Hydrolases: acting on ester bonds (EC 3.1) in the metabolic network seed_Seed272560_3 of Burkholderia pseudomallei (strain K96243)

- L-Histidinol-phosphate phosphohydrolase (rxn02160): L-histidinol phosphate + H2O => L-histidinol + phosphate [cytoplasm]. Genes: peg.2476. EC 3.1.3.15
- Lysophospholipase L1 (2-acylglycerophosphotidate, n-C12:0) (periplasm) (rxn08796): 1-dodecanoyl-sn-glycerol 3-phosphate + H2O <=> sn-glycerol 3-phosphate + H(+) + dodecanoate [cytoplasm]. Genes: peg.1209 or peg.4849. EC 3.1.1.5
- Lysophospholipase L1 (2-acylglycerophosphotidate, n-C14:0) (periplasm) (rxn08797): sn-glycerol 3-phosphate + H(+) + tetradecanoate <=> 1-tetradecanoyl-sn-glycerol 3-phosphate + H2O [cytoplasm]. Genes: peg.1209 or peg.4849. EC 3.1.1.5
- Lysophospholipase L1 (2-acylglycerophosphotidate, n-C18:0) (periplasm) (rxn08801): sn-glycerol 3-phosphate + H(+) + octadecanoate <=> 1-octadecanoyl-sn-glycero-3-phosphate + H2O [cytoplasm]. Genes: peg.1209 or peg.4849. EC 3.1.1.5
- Lysophospholipase L1 (2-acylglycerophosphoglycerol, n-C12:0) (periplasm) (rxn08810): sn-glycero-3-phospho-(1'-rac-glycerol) + 2 H(+) + dodecanoate <=> 1-dodecanoyl-sn-glycero-3-phospho-(1'-sn-glycerol) + H2O [cytoplasm]. Genes: peg.1209 or peg.4849. EC 3.1.1.5
- Lysophospholipase L2 (2-acylglycerophosphotidate, n-C12:0) (rxn08817): sn-glycerol 3-phosphate + dodecanoate <=> 2-dodecanoyl-sn-glycerol 3-phosphate + H2O [cytoplasm]. Genes: peg.1209 or peg.4849. EC 3.1.1.5
- Lysophospholipase L2 (2-acylglycerophosphotidate, n-C14:0) (rxn08818): sn-glycerol 3-phosphate + tetradecanoate <=> 2-tetradecanoyl-sn-glycerol 3-phosphate + H2O [cytoplasm]. Genes: peg.1209 or peg.4849. EC 3.1.1.5
- Lysophospholipase L2 (2-acylglycerophosphotidate, n-C16:0) (rxn08820): hexadecanoate + sn-glycerol 3-phosphate + 3 H(+) <=> 2-hexadecanoyl-sn-glycerol 3-phosphate + H2O [cytoplasm]. Genes: peg.1209 or peg.4849. EC 3.1.1.5
- Lysophospholipase L2 (2-acylglycerophosphotidate, n-C18:0) (rxn08822): sn-glycerol 3-phosphate + 3 H(+) + octadecanoate <=> 2-octadecanoyl-sn-glycerol 3-phosphate + H2O [cytoplasm]. Genes: peg.1209 or peg.4849. EC 3.1.1.5
- 2'-Deoxyuridine 5'-monophosphate phosphohydrolase (rxn01521): dUMP + H2O => 2'-deoxyuridine + phosphate [cytoplasm]. Genes: peg.4354. EC 3.1.3.5, 3.1.3.89, 3.1.3.2
- dGTP triphosphohydrolase (rxn01352): H(+) + triphosphate + 2'-deoxyguanosine <=> dGTP + H2O [cytoplasm]. Genes: peg.5324. EC 3.1.5.1
- 4-carboxymethylbut-3-en-4-olide enol-lactonohydrolase (rxn02144): (4,5-dihydro-5-oxofuran-2-yl)-acetate + H2O => H(+) + 3-oxoadipate [cytoplasm]. Genes: peg.701. EC 3.1.1.24
- 2-Phosphoglycolate phosphohydrolase (rxn00980): 2-phosphoglycolate + H2O => glycolate + phosphate [cytoplasm]. Genes: peg.2512 or peg.3097 or peg.5691. EC 3.1.3.18
- R04594 (rxn03150): alpha-ribazole 5'-phosphate + H2O => alpha-ribazole + phosphate [cytoplasm]. Genes: peg.3392 or peg.3585. EC 3.1.3.73
- 4-Nitrophenyl phosphate phosphohydrolase (rxn02166): 4-nitrophenyl phosphate + H2O => H(+) + 4-nitrophenol + phosphate [cytoplasm]. Genes: peg.3619 or (peg.2863 and peg.2903). EC 3.1.3.41, 3.1.3.1
- Lysophospholipase L1 (2-acylglycerophosphotidate, n-C14:1) (periplasm) (rxn08798): sn-glycerol 3-phosphate + tetradecenoic acid <=> 1-(7Z-tetradecenoyl)-sn-glycero-3-phosphate(2-) + H2O [cytoplasm]. Genes: peg.1209 or peg.4849. EC 3.1.1.5
- Lysophospholipase L1 (2-acylglycerophosphotidate, n-C16:1) (periplasm) (rxn08800): sn-glycerol 3-phosphate + hexadecenoate <=> 1-hexadec-9-enoyl-sn-glycerol 3-phosphate + H2O [cytoplasm]. Genes: peg.1209 or peg.4849. EC 3.1.1.5
- Lysophospholipase L1 (2-acylglycerophosphotidate, n-C18:1) (periplasm) (rxn08802): sn-glycerol 3-phosphate + octadecenoate <=> 1-octadec-11-enoyl-sn-glycerol 3-phosphate + H2O [cytoplasm]. Genes: peg.1209 or peg.4849. EC 3.1.1.5
- Lysophospholipase L1 (2-acylglycerophosphoethanolamine, n-C12:0) (periplasm) (rxn08803): sn-glycero-3-phosphoethanolamine + dodecanoate <=> 1-Acyl-sn-glycero-3-phosphoethanolamine dodecanoyl + H2O [cytoplasm]. Genes: peg.1209 or peg.4849. EC 3.1.1.5
- Lysophospholipase L1 (2-acylglycerophosphoethanolamine, n-C14:0) (periplasm) (rxn08804): sn-glycero-3-phosphoethanolamine + tetradecanoate <=> 1-Acyl-sn-glycero-3-phosphoethanolamine tetradecanoyl + H2O [cytoplasm]. Genes: peg.1209 or peg.4849. EC 3.1.1.5
- Lysophospholipase L1 (2-acylglycerophosphoethanolamine, n-C14:1) (periplasm) (rxn08805): sn-glycero-3-phosphoethanolamine + tetradecenoic acid <=> 1-Acyl-sn-glycero-3-phosphoethanolamine tetradec-7-enoyl + H2O [cytoplasm]. Genes: peg.1209 or peg.4849. EC 3.1.1.5
- Lysophospholipase L1 (2-acylglycerophosphoethanolamine, n-C16:0) (periplasm) (rxn08806): hexadecanoate + sn-glycero-3-phosphoethanolamine <=> 1-Acyl-sn-glycero-3-phosphoethanolamine hexadecanoyl + H2O [cytoplasm]. Genes: peg.1209 or peg.4849. EC 3.1.1.5
- Lysophospholipase L1 (2-acylglycerophosphoethanolamine, n-C16:1) (periplasm) (rxn08807): sn-glycero-3-phosphoethanolamine + hexadecenoate <=> 1-Acyl-sn-glycero-3-phosphoethanolamine hexadec-9-enoyl + H2O [cytoplasm]. Genes: peg.1209 or peg.4849. EC 3.1.1.5
- Lysophospholipase L1 (2-acylglycerophosphoethanolamine, n-C18:0) (periplasm) (rxn08808): L-2-Lysophosphatidylethanolamine + H2O => sn-glycero-3-phosphoethanolamine + octadecanoate [cytoplasm]. Genes: peg.1209 or peg.4849. EC 3.1.1.5
- Lysophospholipase L1 (2-acylglycerophosphoethanolamine, n-C18:1) (periplasm) (rxn08809): sn-glycero-3-phosphoethanolamine + octadecenoate <=> L-2-Lysophosphatidylethanolamine + H2O [cytoplasm]. Genes: peg.1209 or peg.4849. EC 3.1.1.5
- Lysophospholipase L1 (2-acylglycerophosphoglycerol, n-C14:0) (periplasm) (rxn08811): sn-glycero-3-phospho-(1'-rac-glycerol) + tetradecanoate <=> 1-Acyl-sn-glycero-3-phosphoglycerol tetradecanoyl + H2O [cytoplasm]. Genes: peg.1209 or peg.4849. EC 3.1.1.5
- Lysophospholipase L1 (2-acylglycerophosphoglycerol, n-C14:1) (periplasm) (rxn08812): sn-glycero-3-phospho-(1'-rac-glycerol) + tetradecenoic acid <=> 1-Acyl-sn-glycero-3-phosphoglycerol tetradec-7-enoyl + H2O [cytoplasm]. Genes: peg.1209 or peg.4849. EC 3.1.1.5
- Lysophospholipase L1 (2-acylglycerophosphoglycerol, n-C16:0) (periplasm) (rxn08813): hexadecanoate + sn-glycero-3-phospho-(1'-rac-glycerol) <=> 1-Acyl-sn-glycero-3-phosphoglycerol hexadecanoyl + H2O [cytoplasm]. Genes: peg.1209 or peg.4849. EC 3.1.1.5
- Lysophospholipase L1 (2-acylglycerophosphoglycerol, n-C16:1) (periplasm) (rxn08814): sn-glycero-3-phospho-(1'-rac-glycerol) + hexadecenoate <=> 1-Acyl-sn-glycero-3-phosphoglycerol hexadec-9-enoyl + H2O [cytoplasm]. Genes: peg.1209 or peg.4849. EC 3.1.1.5
- Lysophospholipase L1 (2-acylglycerophosphoglycerol, n-C18:0) (periplasm) (rxn08815): sn-glycero-3-phospho-(1'-rac-glycerol) + octadecanoate <=> 1-Acyl-sn-glycero-3-phosphoglycerol octadecanoyl + H2O [cytoplasm]. Genes: peg.1209 or peg.4849. EC 3.1.1.5
- Lysophospholipase L1 (2-acylglycerophosphoglycerol, n-C18:1) (periplasm) (rxn08816): sn-glycero-3-phospho-(1'-rac-glycerol) + octadecenoate <=> 1-Acyl-sn-glycero-3-phosphoglycerol octadec-11-enoyl + H2O [cytoplasm]. Genes: peg.1209 or peg.4849. EC 3.1.1.5
- Lysophospholipase L2 (2-acylglycerophosphotidate, n-C14:1) (rxn08819): sn-glycerol 3-phosphate + tetradecenoic acid <=> 2-tetradec-7-enoyl-sn-glycerol 3-phosphate + H2O [cytoplasm]. Genes: peg.1209 or peg.4849. EC 3.1.1.5
- Lysophospholipase L2 (2-acylglycerophosphotidate, n-C16:1) (rxn08821): sn-glycerol 3-phosphate + hexadecenoate <=> 2-hexadec-9-enoyl-sn-glycerol 3-phosphate + H2O [cytoplasm]. Genes: peg.1209 or peg.4849. EC 3.1.1.5
- Lysophospholipase L2 (2-acylglycerophosphotidate, n-C18:1) (rxn08823): sn-glycerol 3-phosphate + octadecenoate <=> 2-octadec-11-enoyl-sn-glycerol 3-phosphate + H2O [cytoplasm]. Genes: peg.1209 or peg.4849. EC 3.1.1.5
- Lysophospholipase L2 (2-acylglycerophosphoethanolamine, n-C12:0) (rxn08838): sn-glycero-3-phosphoethanolamine + dodecanoate <=> 2-Acyl-sn-glycero-3-phosphoethanolamine dodecanoyl + H2O [cytoplasm]. Genes: peg.1209 or peg.4849. EC 3.1.1.5
A KEGG organism pathway
Organism: Dickeya fangzhongdai DSM 101947 (Prokaryotes > Bacteria > Enterobacteria > Dickeya)

## Genes
  rpoB (CVE23_01180): DNA-directed RNA polymerase subunit beta [K03043; EC 2.7.7.6]
  rpoC (CVE23_01185): DNA-directed RNA polymerase subunit beta' [K03046; EC 2.7.7.6]
  CVE23_20135: DNA-directed RNA polymerase subunit alpha [K03040; EC 2.7.7.6]
  CVE23_22055: DNA-directed RNA polymerase subunit omega [K03060; EC 2.7.7.6]

Name of this pathway: RNA polymerase - Dickeya fangzhongdai DSM 101947
KEGG pathway dfn03020
Class: Genetic Information Processing > Transcription
Acylcarnitine 20-Methyldocosanoylcarnitine (SMP0123753, PW125209)

Organism: Homo sapiens
Category: Metabolic

Summary:
20-Methyldocosanoylcarnitine is an acylcarnitine. The general role of acylcarnitines is to transport acyl-groups, organic acids and fatty acids, from the cytoplasm into the mitochondria so that they can be broken down to produce energy. As part of this process, 20-methyldocosanoic acid is first transported into the cell via the long-chain fatty acid transport protein 1 (FATP1). Once inside the cell it undergoes a reaction to form an acyl-CoA derivative called 20-methyldocosanoyl-CoA. This reaction is facilitated by the long-chain fatty-acid CoA ligase 1 protein, which adds a CoA moiety to appropriate acyl groups. Many acyl-CoA groups will then further react with other zwitterionic compounds such as carnitine (to form acylcarnitines) and amino acids (to form acyl amides). The carnitine needed to form acylcarnitines inside the cell is transported into the cell by the organic cation/carnitine transporter 2. In forming an acylcarnitine derivative, 20-methyldocosanoyl-CoA reacts with L-carnitine to form 20-methyldocosanoylcarnitine. This reaction is catalyzed by carnitine O-palmitoyltransferase. This enzyme resides in the mitochondrial outer membrane. While this reaction takes place, the 20-methyldocosanoylcarnitine is moved into the mitochondrial intermembrane space. Following the reaction, the newly synthesized acylcarnitine is transported into the mitochondrial matrix by a mitochondrial carnitine/acylcarnitine carrier protein found in the mitochondrial inner membrane. Once in the matrix, 20-methyldocosanoylcarnitine can react with the carnitine O-palmitoyltransferase 2 enzyme found in the mitochondrial inner membrane to once again form 20-methyldocosanoyl-CoA and L-carnitine. 20-Methyldocosanoyl-CoA then enters into the mitochondrial beta-oxidation pathway to form aceytl-CoA. Acetyl-CoA can go on to enter the TCA cycle, or it can react with L-carnitine to form L-acetylcarnitine in a reaction catalyzed by Carnitine O-acetyltransferase. This reaction can occur in both directions, and L-acetylcarnitine and CoA can react to form acetyl-CoA and L-carnitine in certain circumstances. Finally, acetyl-CoA in the cytosol can be catalyzed by acetyl-CoA carboxylase 1 to form malonyl-CoA, which inhibits the action of carnitine O-palmitoyltransferase 1, thereby preventing 20-methyldocosanoylcarnitine from forming and thereby preventing it from being transported into the mitochondria.

Proteins:
Carnitine O-palmitoyltransferase 1, liver isoform (CPT1A, P50416); Long-chain fatty acid transport protein 1 (SLC27A1, Q6PCB7); Mitochondrial carnitine/acylcarnitine carrier protein (SLC25A20, O43772); Long-chain-fatty-acid--CoA ligase 1 (ACSL1, P33121); Acetyl-CoA carboxylase 1 (ACACA, Q13085); Malonyl-CoA decarboxylase, mitochondrial (MLYCD, O95822); Carnitine O-palmitoyltransferase 2, mitochondrial (CPT2, P23786); Carnitine O-acetyltransferase (CRAT, P43155); Transporter

Genes in the diagram:
SLC22A5

Compounds and other labels in the diagram:
Acetyl-CoA; Adenosine monophosphate; Adenosine triphosphate; Biotin; Carbon dioxide; Coenzyme A; Fatty Acids; L-Acetylcarnitine; L-Carnitine; Magnesium; Malonyl-CoA; Manganese; Pyrophosphate

Reactions among these elements:
1. Malonyl-CoA => Acetyl-CoA + Carbon dioxide; enzyme: Malonyl-CoA decarboxylase, mitochondrial (MLYCD)
2. Acetyl-CoA + L-Carnitine <=> L-Acetylcarnitine + Coenzyme A; enzyme: Carnitine O-acetyltransferase (CRAT)
3. L-Acetylcarnitine + L-Carnitine => Acetyl-CoA + Coenzyme A; enzyme: Carnitine O-acetyltransferase (CRAT)
4. Acetyl-CoA => Malonyl-CoA; enzyme: Acetyl-CoA carboxylase 1 (ACACA)

References:
PMID 1607358, PMID 8584017, PMID 14702039, PMID 12189492, PMID 7892212
EMBL GEMs Amycolatopsis marina CGMCC 4 3568: Other Amino Acid Metabolism
Organism: Amycolatopsis marina CGMCC 4 3568
3 reactions and 6 genes.
The model file names no subsystems; reactions are grouped by the subsystem or pathway that their identifiers have in BiGG, VMH, KEGG or MetaCyc.

1. Amidase (AMID4), EC 3.5.1.4
   H2O + Acetamide → Acetate + Ammonium  (cytosol)
   Genes: WP_091671348.1 or WP_091674615.1

2. Choline dehydrogenase (CHOLD), EC 1.1.1.1
   Choline + NAD+ → Betaine aldehyde + H+ + NADH  (cytosol)
   Genes: WP_091668157.1 or WP_091676068.1

3. D amino acid oxidase (DALAOX), EC 1.4.3.3
   D-Alanine + H2O + O2 → Hydrogen peroxide + Ammonium + Pyruvate  (cytosol)
   Genes: WP_091669865.1 or WP_091674295.1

== == ==

TASK TO CARRY OUT: The expected response is the material above given again line by line, from its first line to the line holding "- Lysophospholipase L2 (2-acylglycerophosphotidate, n-C16:0)", inclusive.

TASK OUTPUT:
Hydrolases: acting on ester bonds (EC 3.1) in the metabolic network seed_Seed272560_3 of Burkholderia pseudomallei (strain K96243)

- L-Histidinol-phosphate phosphohydrolase (rxn02160): L-histidinol phosphate + H2O => L-histidinol + phosphate [cytoplasm]. Genes: peg.2476. EC 3.1.3.15
- Lysophospholipase L1 (2-acylglycerophosphotidate, n-C12:0) (periplasm) (rxn08796): 1-dodecanoyl-sn-glycerol 3-phosphate + H2O <=> sn-glycerol 3-phosphate + H(+) + dodecanoate [cytoplasm]. Genes: peg.1209 or peg.4849. EC 3.1.1.5
- Lysophospholipase L1 (2-acylglycerophosphotidate, n-C14:0) (periplasm) (rxn08797): sn-glycerol 3-phosphate + H(+) + tetradecanoate <=> 1-tetradecanoyl-sn-glycerol 3-phosphate + H2O [cytoplasm]. Genes: peg.1209 or peg.4849. EC 3.1.1.5
- Lysophospholipase L1 (2-acylglycerophosphotidate, n-C18:0) (periplasm) (rxn08801): sn-glycerol 3-phosphate + H(+) + octadecanoate <=> 1-octadecanoyl-sn-glycero-3-phosphate + H2O [cytoplasm]. Genes: peg.1209 or peg.4849. EC 3.1.1.5
- Lysophospholipase L1 (2-acylglycerophosphoglycerol, n-C12:0) (periplasm) (rxn08810): sn-glycero-3-phospho-(1'-rac-glycerol) + 2 H(+) + dodecanoate <=> 1-dodecanoyl-sn-glycero-3-phospho-(1'-sn-glycerol) + H2O [cytoplasm]. Genes: peg.1209 or peg.4849. EC 3.1.1.5
- Lysophospholipase L2 (2-acylglycerophosphotidate, n-C12:0) (rxn08817): sn-glycerol 3-phosphate + dodecanoate <=> 2-dodecanoyl-sn-glycerol 3-phosphate + H2O [cytoplasm]. Genes: peg.1209 or peg.4849. EC 3.1.1.5
- Lysophospholipase L2 (2-acylglycerophosphotidate, n-C14:0) (rxn08818): sn-glycerol 3-phosphate + tetradecanoate <=> 2-tetradecanoyl-sn-glycerol 3-phosphate + H2O [cytoplasm]. Genes: peg.1209 or peg.4849. EC 3.1.1.5
- Lysophospholipase L2 (2-acylglycerophosphotidate, n-C16:0) (rxn08820): hexadecanoate + sn-glycerol 3-phosphate + 3 H(+) <=> 2-hexadecanoyl-sn-glycerol 3-phosphate + H2O [cytoplasm]. Genes: peg.1209 or peg.4849. EC 3.1.1.5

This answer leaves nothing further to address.